__WORK REQUEST__
Find the line in the entries below that contains "Ozone] results in increased oxidation of UBP1". Repeat it exactly, and every line after it through the line that contains "Ozone] results in increased expression of UGP2".

__RECORDS PROVIDED__
# # # # # # #
rifampicin hemiaminal = rifampicin ortho-naphthoquinone carboxamide
Rhea reaction RHEA:58704

Left side:
- rifampicin hemiaminal [rifampicin hemiaminal(2−)]: CHEBI:142729; formula C43H56N4O13, charge -2; SMILES CO[C@H]1/C=C/O[C@@]2(C)Oc3c(C)c([O-])c4c(c3C2=O)C([O-])=C(/C=N/N2CCN(C)CC2)C(O)(NC(=O)/C(C)=C\C=C\[C@H](C)[C@H](O)[C@@H](C)[C@@H](O)[C@@H](C)[C@H](OC(C)=O)[C@@H]1C)C4=O
Right side:
- rifampicin ortho-naphthoquinone carboxamide [rifampicin ortho-naphthoquinone carboxamide(2−)]: CHEBI:142730; formula C43H56N4O13, charge -2; SMILES CO[C@@H](/C=C/O[C@@]1(C)Oc2c(C)c([O-])c3c(c2C1=O)C([O-])=C(/C=N/N1CCN(C)CC1)C(=O)C3=O)[C@@H](C)[C@@H](OC(C)=O)[C@H](C)[C@H](O)[C@H](C)[C@@H](O)[C@@H](C)/C=C/C=C(/C)C(N)=O
Reaction SMILES (left to right): CO[C@H]1/C=C/O[C@@]2(C)OC3=C(C)C([O-])=C4C(=O)C(O)(NC(=O)/C(C)=C\C=C\[C@H](C)[C@H](O)[C@@H](C)[C@@H](O)[C@@H](C)[C@H](OC(C)=O)[C@@H]1C)C(/C=N/N1CCN(C)CC1)=C([O-])C4=C3C2=O>>CO[C@@H](/C=C/O[C@@]1(C)OC2=C(C)C([O-])=C3C(=O)C(=O)C(/C=N/N4CCN(C)CC4)=C([O-])C3=C2C1=O)[C@@H](C)[C@@H](OC(C)=O)[C@H](C)[C@H](O)[C@H](C)[C@@H](O)[C@@H](C)/C=C/C=C(/C)C(N)=O
Status: approved, chemically balanced.
Comment: RHEA:58704 part of RHEA:58696 RHEA:58704 part of RHEA:58712

Literature: PMID:29578336
- [Acrolein co-treated with methacrylaldehyde co-treated with alpha-pinene co-treated with Ozone] results in decreased expression of UBE3A mRNA (PMID 32699268)
- [Air Pollutants results in increased abundance of [Acrolein co-treated with methacrylaldehyde co-treated with alpha-pinene co-treated with Ozone]] which results in decreased expression of UBE3A mRNA (PMID 32699268)
- [Acrolein co-treated with methacrylaldehyde co-treated with alpha-pinene co-treated with Ozone] results in increased oxidation of UBFD1 mRNA (PMID 32699268)
- [Air Pollutants results in increased abundance of [Acrolein co-treated with methacrylaldehyde co-treated with alpha-pinene co-treated with Ozone]] which results in increased oxidation of UBFD1 mRNA (PMID 32699268)
- [Acrolein co-treated with methacrylaldehyde co-treated with alpha-pinene co-treated with Ozone] results in decreased expression of UBN1 mRNA (PMID 32699268)
- [Air Pollutants results in increased abundance of [Acrolein co-treated with methacrylaldehyde co-treated with alpha-pinene co-treated with Ozone]] which results in decreased expression of UBN1 mRNA (PMID 32699268)
- [Acrolein co-treated with methacrylaldehyde co-treated with alpha-pinene co-treated with Ozone] results in increased oxidation of UBP1 mRNA (PMID 32699268)
- [Air Pollutants results in increased abundance of [Acrolein co-treated with methacrylaldehyde co-treated with alpha-pinene co-treated with Ozone]] which results in increased oxidation of UBP1 mRNA (PMID 32699268)
- [Acrolein co-treated with methacrylaldehyde co-treated with alpha-pinene co-treated with Ozone] results in increased expression of UGP2 mRNA (PMID 32699268)
- [Air Pollutants results in increased abundance of [Acrolein co-treated with methacrylaldehyde co-treated with alpha-pinene co-treated with Ozone]] which results in increased expression of UGP2 mRNA (PMID 32699268)
- [Acrolein co-treated with methacrylaldehyde co-treated with alpha-pinene co-treated with Ozone] results in decreased expression of and results in increased oxidation of UHMK1 mRNA (PMID 32699268)
- [Air Pollutants results in increased abundance of [Acrolein co-treated with methacrylaldehyde co-treated with alpha-pinene co-treated with Ozone]] which results in decreased expression of and results in increased oxidation of UHMK1 mRNA (PMID 32699268)
- [Acrolein co-treated with methacrylaldehyde co-treated with alpha-pinene co-treated with Ozone] results in increased oxidation of UHRF1 mRNA (PMID 32699268)
- [Air Pollutants results in increased abundance of [Acrolein co-treated with methacrylaldehyde co-treated with alpha-pinene co-treated with Ozone]] which results in increased oxidation of UHRF1 mRNA (PMID 32699268)
- [Acrolein co-treated with methacrylaldehyde co-treated with alpha-pinene co-treated with Ozone] results in increased expression of UIMC1 mRNA (PMID 32699268)
- [Air Pollutants results in increased abundance of [Acrolein co-treated with methacrylaldehyde co-treated with alpha-pinene co-treated with Ozone]] which results in increased expression of UIMC1 mRNA (PMID 32699268)
- [Acrolein co-treated with methacrylaldehyde co-treated with alpha-pinene co-treated with Ozone] results in increased oxidation of UNC13D mRNA (PMID 32699268)
- [Air Pollutants results in increased abundance of [Acrolein co-treated with methacrylaldehyde co-treated with alpha-pinene co-treated with Ozone]] which results in increased oxidation of UNC13D mRNA (PMID 32699268)
- [Acrolein co-treated with methacrylaldehyde co-treated with alpha-pinene co-treated with Ozone] results in increased oxidation of UNC5D mRNA (PMID 32699268)
- [Air Pollutants results in increased abundance of [Acrolein co-treated with methacrylaldehyde co-treated with alpha-pinene co-treated with Ozone]] which results in increased oxidation of UNC5D mRNA (PMID 32699268)
- [Acrolein co-treated with methacrylaldehyde co-treated with alpha-pinene co-treated with Ozone] results in increased oxidation of UPRT mRNA (PMID 32699268)
- [Air Pollutants results in increased abundance of [Acrolein co-treated with methacrylaldehyde co-treated with alpha-pinene co-treated with Ozone]] which results in increased oxidation of UPRT mRNA (PMID 32699268)
- [Acrolein co-treated with methacrylaldehyde co-treated with Ozone] results in increased oxidation of UQCC1 mRNA (PMID 32845096)
- [Acrolein co-treated with methacrylaldehyde co-treated with alpha-pinene co-treated with Ozone] results in increased oxidation of UQCRC1 mRNA (PMID 32699268)
- [Air Pollutants results in increased abundance of [Acrolein co-treated with methacrylaldehyde co-treated with alpha-pinene co-treated with Ozone]] which results in increased oxidation of UQCRC1 mRNA (PMID 32699268)
- [Acrolein co-treated with methacrylaldehyde co-treated with alpha-pinene co-treated with Ozone] results in increased oxidation of UQCRC2 mRNA (PMID 32699268)
- [Air Pollutants results in increased abundance of [Acrolein co-treated with methacrylaldehyde co-treated with alpha-pinene co-treated with Ozone]] which results in increased oxidation of UQCRC2 mRNA (PMID 32699268)
- [Acrolein co-treated with methacrylaldehyde co-treated with alpha-pinene co-treated with Ozone] results in increased oxidation of USP11 mRNA (PMID 32699268)
- [Air Pollutants results in increased abundance of [Acrolein co-treated with methacrylaldehyde co-treated with alpha-pinene co-treated with Ozone]] which results in increased oxidation of USP11 mRNA (PMID 32699268)
- [Acrolein co-treated with methacrylaldehyde co-treated with alpha-pinene co-treated with Ozone] results in decreased expression of and results in increased oxidation of USP19 mRNA (PMID 32699268)
- [Acrolein co-treated with methacrylaldehyde co-treated with Ozone] results in increased expression of USP19 mRNA (PMID 32845096)
- [Air Pollutants results in increased abundance of [Acrolein co-treated with methacrylaldehyde co-treated with alpha-pinene co-treated with Ozone]] which results in decreased expression of and results in increased oxidation of USP19 mRNA (PMID 32699268)
- [Acrolein co-treated with methacrylaldehyde co-treated with alpha-pinene co-treated with Ozone] results in increased oxidation of USP21 mRNA (PMID 32699268)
# # # # # # #
__EXERCISE RESULT__
- [Acrolein co-treated with methacrylaldehyde co-treated with alpha-pinene co-treated with Ozone] results in increased oxidation of UBP1 mRNA (PMID 32699268)
- [Air Pollutants results in increased abundance of [Acrolein co-treated with methacrylaldehyde co-treated with alpha-pinene co-treated with Ozone]] which results in increased oxidation of UBP1 mRNA (PMID 32699268)
- [Acrolein co-treated with methacrylaldehyde co-treated with alpha-pinene co-treated with Ozone] results in increased expression of UGP2 mRNA (PMID 32699268)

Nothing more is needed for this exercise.